A KEGG organism pathway
Organism: Burkholderia mallei 2000031063 (Prokaryotes > Bacteria > Betaproteobacteria > Burkholderia)

## Reaction sequence 1
1. Hydroxyproline <=> cis-4-Hydroxy-D-proline (R03296, EC 5.1.1.8). Catalysed by 4-hydroxyproline epimerase: DM57_08765.
2. cis-4-Hydroxy-D-proline => 1-Pyrroline-4-hydroxy-2-carboxylate. cis-4-Hydroxy-D-proline + Acceptor <=> 1-Pyrroline-4-hydroxy-2-carboxylate + Reduced acceptor (R11428, EC 1.5.99.-). Catalysed by D-hydroxyproline dehydrogenase subunit beta: DM57_08770; D-hydroxyproline dehydrogenase subunit alpha: DM57_08780; D-hydroxyproline dehydrogenase subunit gamma: DM57_08775.
3. 1-Pyrroline-4-hydroxy-2-carboxylate => 2,5-Dioxopentanoate. 1-Pyrroline-4-hydroxy-2-carboxylate + H2O <=> 2,5-Dioxopentanoate + Ammonia (R02280, EC 3.5.4.22). Catalysed by 1-pyrroline-4-hydroxy-2-carboxylate deaminase: DM57_08760.
4. 2,5-Dioxopentanoate => 2-Oxoglutarate. 2,5-Dioxopentanoate + NADP+ + H2O <=> 2-Oxoglutarate + NADPH + H+ (R00264, EC 1.2.1.26). Catalysed by 2,5-dioxopentanoate dehydrogenase: DM57_05185, DM57_08745.

## Further reactions
* D-Ornithine <=> 5-Amino-2-oxopentanoic acid. D-Ornithine + 2-Oxo acid <=> 5-Amino-2-oxopentanoic acid + D-Amino acid (R02459, EC 2.6.1.21). Catalysed by D-alanine transaminase: DM57_2074.
* D-Arginine <=> 5-Guanidino-2-oxopentanoate. D-Arginine + 2-Oxo acid <=> 5-Guanidino-2-oxopentanoate + D-Amino acid (R02924, EC 2.6.1.21). Catalysed by D-alanine transaminase: DM57_2074.
* L-Alanine <=> D-Alanine (R00401, EC 5.1.1.1). Catalysed by alanine racemase: DM57_09770, DM57_401.
* D-Alanine <=> Pyruvate. D-Alanine + 2-Oxoglutarate <=> Pyruvate + D-Glutamate (R01148, EC 2.6.1.21). Catalysed by D-alanine transaminase: DM57_2074.
* D-Alanine => D-Alanyl-D-alanine. ATP + 2 D-Alanine <=> ADP + Orthophosphate + D-Alanyl-D-alanine (R01150, EC 6.3.2.4). Catalysed by D-alanine-D-alanine ligase: DM57_1319.
* D-Alanine <=> Pyruvate. D-Amino acid + Pyruvate <=> 2-Oxo acid + D-Alanine (R01344, EC 2.6.1.21). Catalysed by D-alanine transaminase: DM57_2074.
* D-Glutamine => D-Glutamate. D-Glutamine + H2O <=> D-Glutamate + Ammonia (R01579, EC 3.5.1.2). Catalysed by glutaminase: DM57_09395.
* D-Glutamate => UDP-N-acetylmuramoyl-L-alanyl-D-glutamate. ATP + UDP-N-acetylmuramoyl-L-alanine + D-Glutamate <=> ADP + Orthophosphate + UDP-N-acetylmuramoyl-L-alanyl-D-glutamate (R02783, EC 6.3.2.9). Catalysed by UDP-N-acetylmuramoylalanine--D-glutamate ligase: DM57_1323.
* L-Glutamate <=> D-Glutamate (R00260, EC 5.1.1.3). Catalysed by glutamate racemase: DM57_07020.
* D-Phenylalanine => Phenylpyruvate. D-Phenylalanine + H2O + Quinone <=> Phenylpyruvate + Ammonia + Hydroquinone (R01374, EC 1.4.5.1). Catalysed by D-amino-acid dehydrogenase: DM57_06390, DM57_2435.
* D-Phenylalanine <=> Phenylpyruvate. D-Phenylalanine + 2-Oxoglutarate <=> Phenylpyruvate + D-Glutamate (R01582, EC 2.6.1.21). Catalysed by D-alanine transaminase: DM57_2074.
* D-Cysteine => Pyruvate. D-Cysteine + H2O <=> Hydrogen sulfide + Ammonia + Pyruvate (R01874, EC 4.4.1.15). Catalysed by D-cysteine desulfhydrase: DM57_919.
* LL-2,6-Diaminoheptanedioate <=> meso-2,6-Diaminoheptanedioate (R02735, EC 5.1.1.7). Catalysed by diaminopimelate epimerase: DM57_1915.
* meso-2,6-Diaminoheptanedioate => L-Lysine. meso-2,6-Diaminoheptanedioate <=> L-Lysine + CO2 (R00451, EC 4.1.1.20). Catalysed by diaminopimelate decarboxylase: DM57_08610, DM57_1427, DM57_1818.
* D-Lysine => 6-Amino-2-oxohexanoate. D-Lysine + 2-Oxo acid <=> 6-Amino-2-oxohexanoate + D-Amino acid (R02851, EC 2.6.1.21). Catalysed by D-alanine transaminase: DM57_2074.

The pathway described above: D-Amino acid metabolism - Burkholderia mallei 2000031063
KEGG pathway bmai00470
Class: Metabolism > Metabolism of other amino acids

## Modules complete in this genome
* Hydroxyproline degradation, trans-4-hydroxy-L-proline => 2-oxoglutarate (M00948)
* * * *
- [PROBLEM TO SOLVE] Set aside each line above that includes the string "pathway" and report it.

- [EXERCISE RESPONSE]
A KEGG organism pathway
The pathway described above: D-Amino acid metabolism - Burkholderia mallei 2000031063
KEGG pathway bmai00470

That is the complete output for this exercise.